BEGIN

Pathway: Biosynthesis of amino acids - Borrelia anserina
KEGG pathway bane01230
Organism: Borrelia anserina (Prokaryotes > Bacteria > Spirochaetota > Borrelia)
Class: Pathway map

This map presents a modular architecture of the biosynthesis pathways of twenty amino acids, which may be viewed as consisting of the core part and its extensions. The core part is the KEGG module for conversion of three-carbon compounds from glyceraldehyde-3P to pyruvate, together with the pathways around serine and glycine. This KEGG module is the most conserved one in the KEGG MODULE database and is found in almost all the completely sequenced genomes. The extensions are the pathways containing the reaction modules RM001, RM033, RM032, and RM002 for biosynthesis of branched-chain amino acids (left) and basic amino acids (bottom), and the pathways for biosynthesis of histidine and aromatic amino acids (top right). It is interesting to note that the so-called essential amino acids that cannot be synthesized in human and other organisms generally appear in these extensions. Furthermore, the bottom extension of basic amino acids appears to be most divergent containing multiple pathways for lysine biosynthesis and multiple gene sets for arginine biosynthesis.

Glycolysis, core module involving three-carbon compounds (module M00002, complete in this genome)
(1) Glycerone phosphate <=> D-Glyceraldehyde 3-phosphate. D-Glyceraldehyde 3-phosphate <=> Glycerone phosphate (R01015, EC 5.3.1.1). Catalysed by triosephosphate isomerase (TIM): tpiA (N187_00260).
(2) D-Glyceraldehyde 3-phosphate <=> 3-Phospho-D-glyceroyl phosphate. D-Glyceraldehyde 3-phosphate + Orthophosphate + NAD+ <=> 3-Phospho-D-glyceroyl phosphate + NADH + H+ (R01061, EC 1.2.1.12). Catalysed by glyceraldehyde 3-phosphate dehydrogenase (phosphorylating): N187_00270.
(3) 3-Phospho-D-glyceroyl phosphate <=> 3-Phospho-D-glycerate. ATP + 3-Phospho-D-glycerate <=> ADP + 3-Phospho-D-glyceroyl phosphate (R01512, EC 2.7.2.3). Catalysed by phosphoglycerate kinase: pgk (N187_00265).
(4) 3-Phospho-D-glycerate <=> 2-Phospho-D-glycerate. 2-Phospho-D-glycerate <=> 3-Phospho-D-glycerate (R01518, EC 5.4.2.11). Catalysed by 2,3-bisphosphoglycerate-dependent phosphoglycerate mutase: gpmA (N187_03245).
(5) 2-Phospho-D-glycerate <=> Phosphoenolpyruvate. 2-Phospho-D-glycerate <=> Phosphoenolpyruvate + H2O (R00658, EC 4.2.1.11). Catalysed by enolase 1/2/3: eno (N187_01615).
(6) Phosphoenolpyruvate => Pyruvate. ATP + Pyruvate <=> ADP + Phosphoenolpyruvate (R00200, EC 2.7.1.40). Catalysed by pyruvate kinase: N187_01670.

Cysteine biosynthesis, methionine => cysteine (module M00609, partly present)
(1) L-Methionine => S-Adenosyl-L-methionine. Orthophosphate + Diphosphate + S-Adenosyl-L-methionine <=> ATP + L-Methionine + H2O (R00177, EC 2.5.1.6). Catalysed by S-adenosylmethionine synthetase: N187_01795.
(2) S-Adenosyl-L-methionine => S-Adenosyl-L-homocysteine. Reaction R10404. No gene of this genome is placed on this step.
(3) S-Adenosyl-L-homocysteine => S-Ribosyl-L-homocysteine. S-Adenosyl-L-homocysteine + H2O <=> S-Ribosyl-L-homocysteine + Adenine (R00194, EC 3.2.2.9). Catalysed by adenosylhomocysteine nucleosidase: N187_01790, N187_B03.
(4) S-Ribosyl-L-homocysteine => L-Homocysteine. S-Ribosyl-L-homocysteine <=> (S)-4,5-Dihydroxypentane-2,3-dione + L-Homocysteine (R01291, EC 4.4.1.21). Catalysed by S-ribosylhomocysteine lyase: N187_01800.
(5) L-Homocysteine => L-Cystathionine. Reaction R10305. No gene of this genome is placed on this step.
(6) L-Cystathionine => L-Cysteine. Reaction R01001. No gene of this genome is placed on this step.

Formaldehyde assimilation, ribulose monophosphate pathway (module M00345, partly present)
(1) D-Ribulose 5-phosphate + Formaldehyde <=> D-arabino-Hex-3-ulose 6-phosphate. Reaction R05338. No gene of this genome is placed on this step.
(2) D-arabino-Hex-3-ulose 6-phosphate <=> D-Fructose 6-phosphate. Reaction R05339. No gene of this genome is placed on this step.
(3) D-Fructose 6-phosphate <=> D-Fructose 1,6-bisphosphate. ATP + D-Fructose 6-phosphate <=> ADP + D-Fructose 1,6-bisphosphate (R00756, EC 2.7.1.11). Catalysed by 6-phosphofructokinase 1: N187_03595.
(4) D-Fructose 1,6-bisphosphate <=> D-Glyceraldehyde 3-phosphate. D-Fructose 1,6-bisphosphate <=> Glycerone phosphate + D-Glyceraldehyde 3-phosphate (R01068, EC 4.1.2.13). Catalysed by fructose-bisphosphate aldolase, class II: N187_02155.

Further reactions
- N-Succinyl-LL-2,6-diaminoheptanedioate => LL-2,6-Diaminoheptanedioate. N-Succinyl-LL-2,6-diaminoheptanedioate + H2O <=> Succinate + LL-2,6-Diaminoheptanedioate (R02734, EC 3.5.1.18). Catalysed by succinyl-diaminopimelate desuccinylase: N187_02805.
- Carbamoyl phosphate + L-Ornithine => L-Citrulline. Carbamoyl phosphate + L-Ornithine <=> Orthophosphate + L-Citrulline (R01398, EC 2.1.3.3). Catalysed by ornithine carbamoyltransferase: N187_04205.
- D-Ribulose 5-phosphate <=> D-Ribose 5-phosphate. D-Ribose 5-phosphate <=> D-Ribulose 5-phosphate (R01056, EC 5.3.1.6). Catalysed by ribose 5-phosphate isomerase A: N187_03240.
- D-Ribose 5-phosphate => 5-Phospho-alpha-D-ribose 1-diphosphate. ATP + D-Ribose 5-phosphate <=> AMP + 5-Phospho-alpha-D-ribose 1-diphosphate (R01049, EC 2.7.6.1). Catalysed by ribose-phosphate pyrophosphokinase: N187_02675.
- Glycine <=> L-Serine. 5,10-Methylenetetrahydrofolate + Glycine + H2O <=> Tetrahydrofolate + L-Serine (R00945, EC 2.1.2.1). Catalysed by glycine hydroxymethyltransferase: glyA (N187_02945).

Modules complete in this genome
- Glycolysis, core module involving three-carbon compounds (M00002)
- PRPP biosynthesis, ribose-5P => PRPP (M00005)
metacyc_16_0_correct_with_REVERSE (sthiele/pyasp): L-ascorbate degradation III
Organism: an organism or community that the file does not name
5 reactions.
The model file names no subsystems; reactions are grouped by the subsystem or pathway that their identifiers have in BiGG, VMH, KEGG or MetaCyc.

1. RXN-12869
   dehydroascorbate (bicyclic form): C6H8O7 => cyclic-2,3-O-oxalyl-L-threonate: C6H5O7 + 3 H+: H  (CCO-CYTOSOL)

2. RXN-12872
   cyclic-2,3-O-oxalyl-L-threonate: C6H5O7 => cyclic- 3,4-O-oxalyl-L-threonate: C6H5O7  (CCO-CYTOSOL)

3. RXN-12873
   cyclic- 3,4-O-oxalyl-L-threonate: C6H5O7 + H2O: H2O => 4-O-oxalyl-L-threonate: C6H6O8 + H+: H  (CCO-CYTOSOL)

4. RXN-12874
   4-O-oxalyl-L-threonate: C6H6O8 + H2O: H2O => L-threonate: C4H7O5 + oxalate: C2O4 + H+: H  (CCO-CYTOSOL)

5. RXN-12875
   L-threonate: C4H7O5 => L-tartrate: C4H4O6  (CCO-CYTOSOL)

END

## ACTIVITY
The exact lines from the one containing "4. RXN-12874" through the end of the listing above are the expected output; include nothing else.

## SOLUTION FOR THIS TASK
4. RXN-12874
   4-O-oxalyl-L-threonate: C6H6O8 + H2O: H2O => L-threonate: C4H7O5 + oxalate: C2O4 + H+: H  (CCO-CYTOSOL)

5. RXN-12875
   L-threonate: C4H7O5 => L-tartrate: C4H4O6  (CCO-CYTOSOL)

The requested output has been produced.